In that context, Akin defends former Virginia Gov. George Allen’s comments in 2006, when he called a tracker of Indian descent “macaca.” Allen would go on to lose to Democrat Jim Webb. The incident is even credited with dashing Allen’s national political ambitions.

“He could not possibly have known that, in the Portuguese language at least, the word means ‘monkey.’ Allen is not Portuguese … and neither was his opponent,” Akin writes.
Well, for one, Allen's opponent was Jim Webb, not the Indian cameraman whom Allen called "macaca". Second, while Allen may not be Portuguese, neither in particular is that word. It's a generic term used by European colonials in Africa to denigrate their native subjects. And hey, ho, whaddya know -- Allen's mother was a French national born and raised in Tunisia! This was all duly researched, verified, and chronicled back in 2006, does Todd Akin not have access to the Google, or does he only use it to feverishly squint at "stress and infertility" findings?

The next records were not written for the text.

D-Alanine metabolism in Collimonas pratensis
Subsystem of KBase model GCF_001584185.1, a genome-scale metabolic model of Collimonas pratensis. It holds 3 reactions and 3 genes.
The model file names no subsystems; reactions are grouped by the subsystem or pathway that their identifiers have in BiGG, VMH, KEGG or MetaCyc.

1. alanine racemase (rxn00283_c0), EC 5.1.1.1
   L-Alanine <-> D-Alanine  (cytosol)
   Genes: CPter91_RS14565 and CPter91_RS24185

2. D-Alanine:2-oxoglutarate aminotransferase (rxn00849_c0), EC 2.6.1.21
   2-Oxoglutarate + D-Alanine <-> Pyruvate + D-Glutamate  (cytosol)
   Genes: CPter91_RS24020

3. D-AlanineD-Alanine ligase (ADP-forming) (rxn00851_c0), EC 6.3.2.4
   ATP + 2 D-Alanine -> ADP + Phosphate + H+ + Ala-Ala  (cytosol)

Genes: CPter91_RS24020, CPter91_RS14565, CPter91_RS24185
580026.0 (lanl/friendlyNets): Cysteine and methionine metabolism
Organism: Adlercreutzia mucosicola
12 reactions and 12 genes.
The model file names no subsystems; reactions are grouped by the subsystem or pathway that their identifiers have in BiGG, VMH, KEGG or MetaCyc.

reaction | equation | compartment | EC | gene rule | PMID
acetyl-CoA:L-serine O-acetyltransferase | Acetyl-CoA + L-Serine -> CoA + O-Acetyl-L-serine | cytosol | 2.3.1.30 | WP_028027656.1 | -
O3-acetyl-L-serine:hydrogen-sulfide 2-amino-2-carboxyethyltransferase | H2S + O-Acetyl-L-serine -> Acetate + L-Cysteine | cytosol | 2.5.1.47, 2.5.1.65 | WP_028027096.1 or WP_028026626.1 | -
L-Cysteine:2-oxoglutarate aminotransferase | 2-Oxoglutarate + L-Cysteine <-> Mercaptopyruvate + L-Glutamate | cytosol | 2.6.1.1, 2.6.1.3 | WP_028026550.1 or WP_028027472.1 or WP_028026568.1 | -
O-Succinyl-L-homoserine succinate-lyase (adding cysteine) | L-Cysteine + O-Succinyl-L-homoserine <-> (2R)-2-azaniumyl-4-{[(2R)-2-azaniumyl-2-carboxylatoethyl]sulfanyl}butanoate + Succinate + H+ | cytosol | 2.5.1.48, 4.2.99.9 | WP_028027856.1 | -
5-Methylthio-5-deoxy-D-ribose-1-phosphate ketol-isomerase | methylthioribose-1-phosphate <-> methylthioribulose-1-phosphate | cytosol | 5.3.1.23 | WP_257483144.1 | -
ATP:L-methionine S-adenosyltransferase | L-Methionine + H2O + ATP -> S-Adenosyl-L-methionine + Phosphate + PPi + H+ | cytosol | 2.5.1.6 | WP_028027386.1 | -
O-acetyl-L-homoserine:hydrogen sulfide S-(3-amino-3-carboxypropyl)transferase | H2S + O-Acetyl-L-homoserine -> Acetate + Homocysteine | cytosol | 2.5.1.49, 4.2.99.10 | WP_028027856.1 | -
S-Adenosyl-L-homocysteine hydrolase | H2O + S-Adenosyl-homocysteine <-> Homocysteine + Adenosine | cytosol | 3.3.1.1 | WP_028027136.1 | -
Succinyl-CoA:L-homoserine O-succinyltransferase | Succinyl-CoA + L-Homoserine -> CoA + O-Succinyl-L-homoserine | cytosol | 2.3.1.46 | WP_028027857.1 | -
O4-succinyl-L-homoserine:hydrogen sulfide S-(3-amino-3-carboxypropyl)transferase | O-Succinyl-L-homoserine + H2S -> Succinate + Homocysteine | cytosol | 2.5.1.-, 2.5.1.48 | WP_028027856.1 | -
O-acetyl-L-homoserine acetate-lyase (L-homocysteine forming) | O-Acetyl-L-homoserine + H2S2O3 + trdrd -> Acetate + H+ + Sulfite + Homocysteine + trdox | cytosol | - | WP_028027856.1 | -
L-methionine:oxidized-thioredoxin S-oxidoreductase | H2O + L-Methionine + trdox <-> L-Methionine S-oxide + trdrd | cytosol | 1.8.4.13, 1.8.4.14 | WP_028026764.1 | -
A KEGG organism pathway
Organism: Brucella melitensis ATCC 23457 (Prokaryotes > Bacteria > Alphaproteobacteria > Brucella)

Reaction sequence 1:
(1) Palmitoyl-CoA => trans-Hexadec-2-enoyl-CoA. Palmitoyl-CoA + FAD <=> trans-Hexadec-2-enoyl-CoA + FADH2 (R01279, EC 1.3.8.7). Catalysed by acyl-CoA dehydrogenase: BMEA_B0778.
(2) trans-Hexadec-2-enoyl-CoA <=> (S)-3-Hydroxyhexadecanoyl-CoA. (S)-3-Hydroxyhexadecanoyl-CoA <=> trans-Hexadec-2-enoyl-CoA + H2O (R04738, EC 4.2.1.17). Catalysed by enoyl-CoA hydratase: BMEA_A2245, BMEA_B0222, BMEA_B1089; 3-hydroxyacyl-CoA dehydrogenase / enoyl-CoA hydratase / 3-hydroxybutyryl-CoA epimerase: BMEA_B0772.
(3) (S)-3-Hydroxyhexadecanoyl-CoA <=> 3-Oxopalmitoyl-CoA. (S)-3-Hydroxyhexadecanoyl-CoA + NAD+ <=> 3-Oxopalmitoyl-CoA + NADH + H+ (R04737, EC 1.1.1.35). Catalysed by 3-hydroxyacyl-CoA dehydrogenase / enoyl-CoA hydratase / 3-hydroxybutyryl-CoA epimerase: BMEA_B0772.
(4) 3-Oxopalmitoyl-CoA <=> Tetradecanoyl-CoA + Acetyl-CoA. Reaction R03991. No gene of this genome is placed on this step.
(5) Tetradecanoyl-CoA => trans-Tetradec-2-enoyl-CoA. Tetradecanoyl-CoA + FAD <=> trans-Tetradec-2-enoyl-CoA + FADH2 (R03990, EC 1.3.8.7). Catalysed by acyl-CoA dehydrogenase: BMEA_B0778.
(6) trans-Tetradec-2-enoyl-CoA <=> (S)-3-Hydroxytetradecanoyl-CoA. (S)-3-Hydroxytetradecanoyl-CoA <=> trans-Tetradec-2-enoyl-CoA + H2O (R04740, EC 4.2.1.17). Catalysed by enoyl-CoA hydratase: BMEA_A2245, BMEA_B0222, BMEA_B1089; 3-hydroxyacyl-CoA dehydrogenase / enoyl-CoA hydratase / 3-hydroxybutyryl-CoA epimerase: BMEA_B0772.
(7) (S)-3-Hydroxytetradecanoyl-CoA <=> 3-Oxotetradecanoyl-CoA. (S)-3-Hydroxytetradecanoyl-CoA + NAD+ <=> 3-Oxotetradecanoyl-CoA + NADH (R04739, EC 1.1.1.35). Catalysed by 3-hydroxyacyl-CoA dehydrogenase / enoyl-CoA hydratase / 3-hydroxybutyryl-CoA epimerase: BMEA_B0772.
(8) 3-Oxotetradecanoyl-CoA <=> Lauroyl-CoA + Acetyl-CoA. Reaction R03858. No gene of this genome is placed on this step.
(9) Lauroyl-CoA => 2-trans-Dodecenoyl-CoA. Lauroyl-CoA + FAD <=> 2-trans-Dodecenoyl-CoA + FADH2 (R03857, EC 1.3.8.7). Catalysed by acyl-CoA dehydrogenase: BMEA_B0778.
(10) 2-trans-Dodecenoyl-CoA <=> (S)-3-Hydroxydodecanoyl-CoA. (S)-3-Hydroxydodecanoyl-CoA <=> 2-trans-Dodecenoyl-CoA + H2O (R04170, EC 4.2.1.17). Catalysed by enoyl-CoA hydratase: BMEA_A2245, BMEA_B0222, BMEA_B1089; 3-hydroxyacyl-CoA dehydrogenase / enoyl-CoA hydratase / 3-hydroxybutyryl-CoA epimerase: BMEA_B0772.
(11) (S)-3-Hydroxydodecanoyl-CoA <=> 3-Oxododecanoyl-CoA. (S)-3-Hydroxydodecanoyl-CoA + NAD+ <=> 3-Oxododecanoyl-CoA + NADH + H+ (R04741, EC 1.1.1.35). Catalysed by 3-hydroxyacyl-CoA dehydrogenase / enoyl-CoA hydratase / 3-hydroxybutyryl-CoA epimerase: BMEA_B0772.
(12) 3-Oxododecanoyl-CoA <=> Decanoyl-CoA + Acetyl-CoA. Reaction R04742. No gene of this genome is placed on this step.
(13) Decanoyl-CoA => trans-Dec-2-enoyl-CoA. Decanoyl-CoA + FAD <=> trans-Dec-2-enoyl-CoA + FADH2 (R04754, EC 1.3.8.7). Catalysed by acyl-CoA dehydrogenase: BMEA_B0778.
(14) trans-Dec-2-enoyl-CoA <=> (S)-Hydroxydecanoyl-CoA. (S)-Hydroxydecanoyl-CoA <=> trans-Dec-2-enoyl-CoA + H2O (R04744, EC 4.2.1.17). Catalysed by enoyl-CoA hydratase: BMEA_A2245, BMEA_B0222, BMEA_B1089; 3-hydroxyacyl-CoA dehydrogenase / enoyl-CoA hydratase / 3-hydroxybutyryl-CoA epimerase: BMEA_B0772.
(15) (S)-Hydroxydecanoyl-CoA <=> 3-Oxodecanoyl-CoA. Reaction R04743. No gene of this genome is placed on this step.
(16) 3-Oxodecanoyl-CoA <=> Octanoyl-CoA + Acetyl-CoA. Reaction R03778. No gene of this genome is placed on this step.
(17) Octanoyl-CoA => trans-Oct-2-enoyl-CoA. Octanoyl-CoA + FAD <=> trans-Oct-2-enoyl-CoA + FADH2 (R03777, EC 1.3.8.7). Catalysed by acyl-CoA dehydrogenase: BMEA_B0778.
(18) trans-Oct-2-enoyl-CoA <=> (S)-3-Hydroxyoctanoyl-CoA. (S)-3-Hydroxyoctanoyl-CoA <=> trans-Oct-2-enoyl-CoA + H2O (R04746, EC 4.2.1.17). Catalysed by enoyl-CoA hydratase: BMEA_A2245, BMEA_B0222, BMEA_B1089; 3-hydroxyacyl-CoA dehydrogenase / enoyl-CoA hydratase / 3-hydroxybutyryl-CoA epimerase: BMEA_B0772.
(19) (S)-3-Hydroxyoctanoyl-CoA <=> 3-Oxooctanoyl-CoA. (S)-3-Hydroxyoctanoyl-CoA + NAD+ <=> 3-Oxooctanoyl-CoA + NADH + H+ (R04745, EC 1.1.1.35). Catalysed by 3-hydroxyacyl-CoA dehydrogenase / enoyl-CoA hydratase / 3-hydroxybutyryl-CoA epimerase: BMEA_B0772.
(20) 3-Oxooctanoyl-CoA <=> Hexanoyl-CoA + Acetyl-CoA. Reaction R04747. No gene of this genome is placed on this step.
(21) Hexanoyl-CoA => trans-Hex-2-enoyl-CoA. Hexanoyl-CoA + FAD <=> trans-Hex-2-enoyl-CoA + FADH2 (R04751, EC 1.3.8.1, 1.3.8.7). Catalysed by butyryl-CoA dehydrogenase: BMEA_B0426; acyl-CoA dehydrogenase: BMEA_B0778.
(22) trans-Hex-2-enoyl-CoA <=> (S)-Hydroxyhexanoyl-CoA. (S)-Hydroxyhexanoyl-CoA <=> trans-Hex-2-enoyl-CoA + H2O (R04749, EC 4.2.1.17). Catalysed by enoyl-CoA hydratase: BMEA_A2245, BMEA_B0222, BMEA_B1089; 3-hydroxyacyl-CoA dehydrogenase / enoyl-CoA hydratase / 3-hydroxybutyryl-CoA epimerase: BMEA_B0772.
(23) (S)-Hydroxyhexanoyl-CoA <=> 3-Oxohexanoyl-CoA. (S)-Hydroxyhexanoyl-CoA + NAD+ <=> 3-Oxohexanoyl-CoA + NADH + H+ (R04748, EC 1.1.1.35). Catalysed by 3-hydroxyacyl-CoA dehydrogenase / enoyl-CoA hydratase / 3-hydroxybutyryl-CoA epimerase: BMEA_B0772.
(24) 3-Oxohexanoyl-CoA <=> Butanoyl-CoA + Acetyl-CoA. Acetyl-CoA + Butanoyl-CoA <=> CoA + 3-Oxohexanoyl-CoA (R01177, EC 2.3.1.9). Catalysed by acetyl-CoA C-acetyltransferase: BMEA_A1822, BMEA_B0427, BMEA_B0773.
(25) Butanoyl-CoA => Crotonoyl-CoA. Butanoyl-CoA + FAD <=> FADH2 + Crotonoyl-CoA (R01175, EC 1.3.8.1, 1.3.8.7). Catalysed by butyryl-CoA dehydrogenase: BMEA_B0426; acyl-CoA dehydrogenase: BMEA_B0778.
(26) Crotonoyl-CoA <=> (S)-3-Hydroxybutanoyl-CoA. (S)-3-Hydroxybutanoyl-CoA <=> Crotonoyl-CoA + H2O (R03026, EC 4.2.1.17). Catalysed by enoyl-CoA hydratase: BMEA_A2245, BMEA_B0222, BMEA_B1089; 3-hydroxyacyl-CoA dehydrogenase / enoyl-CoA hydratase / 3-hydroxybutyryl-CoA epimerase: BMEA_B0772.
(27) (S)-3-Hydroxybutanoyl-CoA <=> Acetoacetyl-CoA. (S)-3-Hydroxybutanoyl-CoA + NAD+ <=> Acetoacetyl-CoA + NADH + H+ (R01975, EC 1.1.1.35). Catalysed by 3-hydroxyacyl-CoA dehydrogenase / enoyl-CoA hydratase / 3-hydroxybutyryl-CoA epimerase: BMEA_B0772.
(28) Acetoacetyl-CoA <=> Acetyl-CoA. 2 Acetyl-CoA <=> CoA + Acetoacetyl-CoA (R00238, EC 2.3.1.9). Catalysed by acetyl-CoA C-acetyltransferase: BMEA_A1822, BMEA_B0427, BMEA_B0773.

Further reactions:
Hexadecanoic acid <=> Palmitoyl-CoA. ATP + Hexadecanoic acid + CoA <=> AMP + Palmitoyl-CoA + Diphosphate (R01280, EC 6.2.1.3). Catalysed by long-chain-fatty-acid---CoA ligase: BMEA_A0324.
(S)-3-Hydroxybutanoyl-CoA <=> (R)-3-Hydroxybutanoyl-CoA (R03276, EC 5.1.2.3). Catalysed by 3-hydroxyacyl-CoA dehydrogenase / enoyl-CoA hydratase / 3-hydroxybutyryl-CoA epimerase: BMEA_B0772.
Glutaryl-CoA => Crotonoyl-CoA. Glutaryl-CoA + FAD <=> FADH2 + Crotonoyl-CoA + CO2 (R02487, EC 1.3.8.6). Catalysed by glutaryl-CoA dehydrogenase: BMEA_A1130.
Primary alcohol <=> Aldehyde. Primary alcohol + NAD+ <=> Aldehyde + NADH + H+ (R00623, EC 1.1.1.1). Catalysed by S-(hydroxymethyl)glutathione dehydrogenase / alcohol dehydrogenase: BMEA_A0137; alcohol dehydrogenase, propanol-preferring: BMEA_A0212, BMEA_A1102.
Aldehyde <=> Fatty acid. Aldehyde + NAD+ + H2O <=> Fatty acid + NADH + H+ (R00631, EC 1.2.1.3). Catalysed by aldehyde dehydrogenase (NAD+): BMEA_B0646, BMEA_B0999.

The pathway described above: Fatty acid degradation - Brucella melitensis ATCC 23457
KEGG pathway bmi00071
Class: Metabolism > Lipid metabolism

Modules complete in this genome:
beta-Oxidation, acyl-CoA synthesis (M00086)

Perhaps just as revealing as Akin's stubborn guff is the comments in the linked article. As it predictably devolves into what Akin supposedly means, when it is perfectly clear to anyone who can actually read, the real point gets lost in the shuffle. The real point is that Akin's implications are multiple, and all of them are indefensible.

Akin's use of the phrase "legitimate rape", coupled with other comments of his, insinuate pretty clearly that he believes, though he provides no evidence or proof, either that rape must be violent to be "legitimate", or that some number of reported rapes are exaggerated by the victims. In fact, he appears to believe both of those things to some extent, though again he indicates no evidentiary knowledge of either one.

The assertion of the female body having mechanisms to shut down pregnancy as a biological response to violent rape, is perhaps one of the dumbest things ever to be uttered by a supposedly sentient human being. It betrays a complete lack of knowledge of history, particularly the history of warfare, where rape has been routinely used as a tool of war and conquest. One of the primary reasons we got involved in the Balkans in the late '90s, in addition to the Srebrenica massacre, was the widespread allegations of mass rape by military personnel. Again, rape has historically been the norm for conquering troops, as the easiest and quickest way to change the demographics of a conquered region.

More specifically, the statistical incidence of pregnancies resulting from rape is significant, and would seem to belie Akin's assertion of biological shutdown mechanisms. One would think that if it were that simple, there would be fewer than 32,000+ pregnancies per year resulting from rape. Maybe the mechanisms are broken; whatever the case, if they are not 100% infallible, one must ask if women -- adult women with their own identity and agency and rights, mind you -- can be trusted with the responsibility over their own reproductive health.

I don't have much patience with "civil" commenters such as "Hank" in the Politico comments, disingenuous tools who lament the callous incivility of intellectually dishonest liberals in practically the same breath as they launch some tired shot at Bill Clinton. Fine, Clinton was a cad and a dick, and his treatment of women has been execrable. That has no effect on the fact that Todd Akin is either a vicious liar, or an impossibly stupid person who has no business anywhere near a position of responsibility.

But the real issue here, as always, is control over the sex lives of women. Let's put it out there right now -- if any of this touched on the sex lives of men, there would be no debate, real or contrived. That shit is settled. Nobody tells us where or when to put our cocks. But somehow this bullshit persists over what women can or can't do with their junk. I think the main difference is that there are actually other women who assist in these stupid battles, where you would never find a man who would participate in repressing -- or even affecting, even a little bit -- our right to do what the fuck we want.

It takes a dickhead like Todd Akin to crystallize these nonsensical attempts to control the reproductive activities of women, but it is only with the active or passive acquiescence of other women that any of this stuff gains any traction. We can't do it without you, ladies.